227. Ribonucleoside-triphosphate reductase (GTP) (flavodoxin)
   2 Flavodoxin reduced + GTP(4-) + 2 hydron => dGTP(4-) + 2 Flavodoxin semi oxidized + water  (cytosol)
   Genes: (JFBCMFDJ_00513 and JFBCMFDJ_01645 and JFBCMFDJ_00186 and JFBCMFDJ_00187) or (JFBCMFDJ_01645 and JFBCMFDJ_00186) or (JFBCMFDJ_00513 and JFBCMFDJ_04055 and JFBCMFDJ_00186 and JFBCMFDJ_00187) or (JFBCMFDJ_04055 and JFBCMFDJ_00186)

228. Ribonucleoside-triphosphate reductase (CTP) (flavodoxin)
   CTP(4-) + 2 Flavodoxin reduced + 2 hydron => dCTP(4-) + 2 Flavodoxin semi oxidized + water  (cytosol)
   Genes: (JFBCMFDJ_00513 and JFBCMFDJ_04055 and JFBCMFDJ_00186 and JFBCMFDJ_00187) or (JFBCMFDJ_00513 and JFBCMFDJ_01645 and JFBCMFDJ_00186 and JFBCMFDJ_00187) or (JFBCMFDJ_01645 and JFBCMFDJ_00186) or (JFBCMFDJ_04055 and JFBCMFDJ_00186)

229. Ribonucleoside-triphosphate reductase (UTP) (flavodoxin)
   2 Flavodoxin reduced + 2 hydron + UTP(4-) => dUTP(4-) + 2 Flavodoxin semi oxidized + water  (cytosol)
   Genes: (JFBCMFDJ_00513 and JFBCMFDJ_04055 and JFBCMFDJ_00186 and JFBCMFDJ_00187) or (JFBCMFDJ_00513 and JFBCMFDJ_01645 and JFBCMFDJ_00186 and JFBCMFDJ_00187) or (JFBCMFDJ_04055 and JFBCMFDJ_00186) or (JFBCMFDJ_01645 and JFBCMFDJ_00186)

230. 3-Oxo-glutaryl-[ACP] methyl ester synthase
   hydron + Malonyl-[acyl-carrier protein] + malonyl-CoA methyl ester(4-) => carbon dioxide + coenzyme A(4-) + 3-Oxo-glutaryl-[acyl-carrier protein] methyl ester  (cytosol)
   Genes: JFBCMFDJ_03583

231. 3-Oxo-glutaryl-[ACP] methyl ester reductase
   hydron + NADPH(4-) + 3-Oxo-glutaryl-[acyl-carrier protein] methyl ester => 3-Hydroxyglutaryl-[acyl-carrier protein] methyl ester + NADP(3-)  (cytosol)
   Genes: JFBCMFDJ_03581

232. 3-Oxo-glutaryl-[ACP] methyl ester dehydratase
   3-Hydroxyglutaryl-[acyl-carrier protein] methyl ester => Enoylglutaryl-[acyl-carrier protein] methyl ester + water  (cytosol)
   Genes: JFBCMFDJ_04541

233. Enoylglutaryl-[ACP] methyl ester reductase
   Enoylglutaryl-[acyl-carrier protein] methyl ester + hydron + NADPH(4-) => Glutaryl-[acyl-carrier protein] methyl ester + NADP(3-)  (cytosol)
   Genes: JFBCMFDJ_03399

234. 3-Oxo-pimeloyl-[ACP] methyl ester synthase
   Glutaryl-[acyl-carrier protein] methyl ester + hydron + Malonyl-[acyl-carrier protein] => Acyl carrier protein + carbon dioxide + 3-Oxo-pimeloyl-[acyl-carrier protein] methyl ester  (cytosol)
   Genes: JFBCMFDJ_02255

235. 3-Oxo-pimeloyl-[ACP] methyl ester reductase
   hydron + NADPH(4-) + 3-Oxo-pimeloyl-[acyl-carrier protein] methyl ester => 3-Hydroxypimeloyl-[acyl-carrier protein] methyl ester + NADP(3-)  (cytosol)
   Genes: JFBCMFDJ_03581

236. 3-Oxo-pimeloyl-[ACP] methyl ester dehydratase
   3-Hydroxypimeloyl-[acyl-carrier protein] methyl ester => Enoylpimeloyl-[acyl-carrier protein] methyl ester + water  (cytosol)
   Genes: JFBCMFDJ_04541

237. Enoylpimeloyl-[ACP] methyl ester reductase
   Enoylpimeloyl-[acyl-carrier protein] methyl ester + hydron + NADPH(4-) => NADP(3-) + Pimeloyl-[acyl-carrier protein] methyl ester  (cytosol)
   Genes: JFBCMFDJ_03399

238. Pimeloyl-[ACP] methyl ester esterase
   water + Pimeloyl-[acyl-carrier protein] methyl ester => methanol + Pimeloyl-[acyl-carrier protein]  (cytosol)
   Genes: JFBCMFDJ_01063

239. 8-amino-7-oxononanoate synthase
   L-alanine + Pimeloyl-[acyl-carrier protein] => (8S)-8-amino-7-oxononanoic acid zwitterion + Acyl carrier protein + carbon dioxide  (cytosol)
   Genes: JFBCMFDJ_03896

240. 3-hydroxy-2,4-pentadione 5-phosphate thiolase
   coenzyme A(4-) + 3-hydroxy-5-phosphonooxypentane-2,4-dione => acetyl-CoA(4-) + glycerone phosphate(2-)  (cytosol)
   Genes: JFBCMFDJ_03128

241. DTDP-4-amino-4,6-dideoxy-D-glucose acetyltransferase
   acetyl-CoA(4-) + DTDP-4-amino-4,6-dideoxy-D-galactose => coenzyme A(4-) + DTDP-4-acetamido-4,6-dideoxy-D-galactose + hydron  (cytosol)
   Genes: JFBCMFDJ_00659

242. DTDP-N-4-acetamido-4,6-dideoxy-D-galactose transferase
   DTDP-4-acetamido-4,6-dideoxy-D-galactose + beta-D-ManNAcA-(1->4)-alpha-D-GlcNAc-1-diphospho-ditrans,polycis-undecaprenol(3-) => dTDP(3-) + hydron + alpha-D-FucNAc4-(1->4)-beta-D-ManNAcA-(1->4)-D-GlcNAc-undecaprenyl diphosphate(3-)  (cytosol)
   Genes: JFBCMFDJ_00656

243. Acyl-(acyl carrier protein):phosphate acyltransferase (C14:1)
   hydron + hydrogenphosphate + Cis-tetradec-7-enoyl-[acyl-carrier protein] (n-C14:1) => Acyl carrier protein + Tetradecanoyl-phosphate (n-C14:1)  (cytosol)
   Genes: JFBCMFDJ_03580 and JFBCMFDJ_03584

244. Acyl-phosphate:glycerol-3-phosphate acyltransferase (C14:1)
   sn-glycerol 3-phosphate(2-) + Tetradecanoyl-phosphate (n-C14:1) => 1-tetradec-7-enoyl-sn-glycerol 3-phosphate + hydron + hydrogenphosphate  (cytosol)
   Genes: JFBCMFDJ_01359

245. Acyl-(acyl carrier protein):phosphate acyltransferase (C16:1)
   hydron + Cis-hexadec-9-enoyl-[acyl-carrier protein] (n-C16:1) + hydrogenphosphate => Acyl carrier protein + Hexadecanoyl-phosphate (n-C16:1)  (cytosol)
   Genes: JFBCMFDJ_03580 and JFBCMFDJ_03584

246. Acyl-phosphate:glycerol-3-phosphate acyltransferase (C16:1)
   sn-glycerol 3-phosphate(2-) + Hexadecanoyl-phosphate (n-C16:1) => 1-hexadec-9-enoyl-sn-glycerol 3-phosphate + hydron + hydrogenphosphate  (cytosol)
   Genes: JFBCMFDJ_01359

247. ISC [4Fe-4S] Reduction
   FADH2(2-) + 2 hydron + IscU with two bound [2Fe-2S] clusters => Flavin adenine dinucleotide oxidized + IscU with bound [4Fe-4S] cluster  (cytosol)
   Genes: JFBCMFDJ_02000

248. ISC [4Fe-4S] Transfer
   4 hydron + IscU with bound [4Fe-4S] cluster => tetra-mu3-sulfido-tetrairon(2+) + IscU scaffold protein  (cytosol)
   Genes: JFBCMFDJ_02000 and JFBCMFDJ_02001

249. Iron-sulfur cluster damage (peroxide, spontaneous)
   2 tetra-mu3-sulfido-tetrairon(2+) + hydrogen peroxide + 2 hydron => 2 [3Fe-4S] damaged iron-sulfur cluster + 2 iron(3+) + 2 water  (cytosol)
   Genes: spontaneous

250. Iron-sulfur cluster repair
   [3Fe-4S] damaged iron-sulfur cluster + iron(2+) => tetra-mu3-sulfido-tetrairon(2+)  (cytosol)
   Genes: JFBCMFDJ_00210

251. Iron-sulfur cluster damage (nitrous oxide, spontaneous)
   2 tetra-mu3-sulfido-tetrairon(2+) + 2 hydron + 2 nitric oxide => 2 [3Fe-4S] damaged iron-sulfur cluster + 2 iron(3+) + water + dinitrogen oxide  (cytosol)
   Genes: spontaneous

252. ISC [2Fe-2S] regeneration
   [2Fe-1S] desulfurated iron-sulfur cluster + IscS with bound sulfur + IscU scaffold protein => 4 hydron + IscS sulfur acceptor protein + IscU with bound [2Fe-2S] cluster  (cytosol)
   Genes: JFBCMFDJ_02000 and JFBCMFDJ_01999

253. ISC [2Fe-2S] Transfer
   4 hydron + IscU with bound [2Fe-2S] cluster => di-mu-sulfido-diiron(2+) + IscU scaffold protein  (cytosol)
   Genes: JFBCMFDJ_02000 and JFBCMFDJ_02001

254. ISC [2Fe-2S] Synthesis II
   FADH2(2-) + 2 iron(2+) + 2 IscS with bound sulfur + IscU with bound [2Fe-2S] cluster => Flavin adenine dinucleotide oxidized + 6 hydron + 2 IscS sulfur acceptor protein + IscU with two bound [2Fe-2S] clusters  (cytosol)
   Genes: JFBCMFDJ_01999 and JFBCMFDJ_02000

255. Aminomethyltransferase
   (6S)-5-formyltetrahydrofolate(2-) + hydron => water + (6R)-5,10-methenyltetrahydrofolate  (cytosol)
   Genes: JFBCMFDJ_01629

256. Acyl-(acyl carrier protein):phosphate acyltransferase (C12:0)
   Dodecanoyl-ACP (n-C12:0ACP) + hydron + hydrogenphosphate => Acyl carrier protein + Dodecanoly-phosphate (n-C12:0)  (cytosol)
   Genes: JFBCMFDJ_03580 and JFBCMFDJ_03584

257. Acyl-phosphate:glycerol-3-phosphate acyltransferase (C12:0)
   Dodecanoly-phosphate (n-C12:0) + sn-glycerol 3-phosphate(2-) => 1-lauroyl-sn-glycerol 3-phosphate(2-) + hydron + hydrogenphosphate  (cytosol)
   Genes: JFBCMFDJ_01359

258. Acyl-(acyl carrier protein):phosphate acyltransferase (C16:0)
   hydron + Palmitoyl-ACP (n-C16:0ACP) + hydrogenphosphate => Acyl carrier protein + Hexadecanoyl-phosphate (n-C16:0)  (cytosol)
   Genes: JFBCMFDJ_03580 and JFBCMFDJ_03584

259. Acylphosphatase (C16:0)
   water + Hexadecanoyl-phosphate (n-C16:0) => 2 hydron + hexadecanoate + hydrogenphosphate  (cytosol)
   Genes: JFBCMFDJ_03702

260. Dihydropteridine reductase
   6,7-Dihydropteridine + 3 hydron + NADPH(4-) => NADP(3-) + 5,6,7,8-tetrahydropteridine  (cytosol)
   Genes: JFBCMFDJ_04160

261. Dihydropteridine reductase (NADH)
   6,7-Dihydropteridine + 3 hydron + NADH(2-) => NAD(1-) + 5,6,7,8-tetrahydropteridine  (cytosol)
   Genes: JFBCMFDJ_04160

262. Thiazole phosphate synthesis
   ATP(4-) + dehydroglycinate + 1-deoxy-D-xylulose 5-phosphate(2-) + hydron + IscS with bound sulfur + NADPH(4-) => 4-methyl-5-(2-phosphonatooxyethyl)thiazole(2-) + adenosine 5'-monophosphate(2-) + carbon dioxide + 2 water + IscS sulfur acceptor protein + NADP(3-) + diphosphate(3-)  (cytosol)
   Genes: JFBCMFDJ_04301 and JFBCMFDJ_00445 and JFBCMFDJ_01999 and JFBCMFDJ_00442 and JFBCMFDJ_00443

263. Octanoate non-lipoylated apo domain ligase
   ATP(4-) + hydron + octanoate => adenosine 5'-monophosphate(2-) + Octanoate (protein bound) + diphosphate(3-)  (cytosol)
   Genes: JFBCMFDJ_00054

264. ATP:L-threonyl,HCO3- adenylyltransferase
   ATP(4-) + hydron + Ecoli_panGEMs__h2co3 + L-threonine zwitterion => Ecoli_panGEMs__C20641 + water + diphosphate(3-)  (cytosol)
   Genes: JFBCMFDJ_01176

265. L-threonylcarbamoyladenylate:adenine37 in tRNA N6-L-threonylcarbamoyltransferase
   Ecoli_panGEMs__C17324 + Ecoli_panGEMs__C20641 => Ecoli_panGEMs__C20751 + adenosine 5'-monophosphate(2-)  (cytosol)
   Genes: JFBCMFDJ_01364

266. 2-acyl-glycerophospho-glycerol acyltransferase (n-C16:0)
   2-Acyl-sn-glycero-3-phosphoglycerol (n-C16:0) + ATP(4-) + hexadecanoate => adenosine 5'-monophosphate(2-) + Phosphatidylglycerol (dihexadecanoyl, n-C16:0) + diphosphate(3-)  (cytosol)
   Genes: JFBCMFDJ_01716

267. Lysophospholipase L2 (acyltransferase, 2-acyl-glycerophosphoglycerol, n-C16:0)
   2-Acyl-sn-glycero-3-phosphoglycerol (n-C16:0) + Phosphatidylglycerol (dihexadecanoyl, n-C16:0) => Acyl phosphatidylglycerol (n-C16:0) + sn-glycero-3-phosphoglycerol(1-)  (cytosol)
   Genes: JFBCMFDJ_00619

268. Lysophospholipase L2 (acyltransferase, 2-acyl-glycerophosphoethanolamine, n-C16:0)
   2-hexadecanoyl-sn-glycero-3-phosphoethanolamine zwitterion + Phosphatidylglycerol (dihexadecanoyl, n-C16:0) => Acyl phosphatidylglycerol (n-C16:0) + glycerophosphatidylethanolamine  (cytosol)
   Genes: JFBCMFDJ_00619

269. Acyl-phosphate:glycerol-3-phosphate acyltransferase (C16:0)
   sn-glycerol 3-phosphate(2-) + Hexadecanoyl-phosphate (n-C16:0) => 1-palmitoyl-sn-glycerol 3-phosphate(2-) + hydron + hydrogenphosphate  (cytosol)
   Genes: JFBCMFDJ_01359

.....

Taking the entries above, print exactly the lines starting at the line with "hydron + Malonyl-[acyl-carrier protein] +" and ending at the line with "235. 3-Oxo-pimeloyl-[ACP] methyl", both included.

__Exercise answer__.
   hydron + Malonyl-[acyl-carrier protein] + malonyl-CoA methyl ester(4-) => carbon dioxide + coenzyme A(4-) + 3-Oxo-glutaryl-[acyl-carrier protein] methyl ester  (cytosol)
   Genes: JFBCMFDJ_03583

231. 3-Oxo-glutaryl-[ACP] methyl ester reductase
   hydron + NADPH(4-) + 3-Oxo-glutaryl-[acyl-carrier protein] methyl ester => 3-Hydroxyglutaryl-[acyl-carrier protein] methyl ester + NADP(3-)  (cytosol)
   Genes: JFBCMFDJ_03581

232. 3-Oxo-glutaryl-[ACP] methyl ester dehydratase
   3-Hydroxyglutaryl-[acyl-carrier protein] methyl ester => Enoylglutaryl-[acyl-carrier protein] methyl ester + water  (cytosol)
   Genes: JFBCMFDJ_04541

233. Enoylglutaryl-[ACP] methyl ester reductase
   Enoylglutaryl-[acyl-carrier protein] methyl ester + hydron + NADPH(4-) => Glutaryl-[acyl-carrier protein] methyl ester + NADP(3-)  (cytosol)
   Genes: JFBCMFDJ_03399

234. 3-Oxo-pimeloyl-[ACP] methyl ester synthase
   Glutaryl-[acyl-carrier protein] methyl ester + hydron + Malonyl-[acyl-carrier protein] => Acyl carrier protein + carbon dioxide + 3-Oxo-pimeloyl-[acyl-carrier protein] methyl ester  (cytosol)
   Genes: JFBCMFDJ_02255

235. 3-Oxo-pimeloyl-[ACP] methyl ester reductase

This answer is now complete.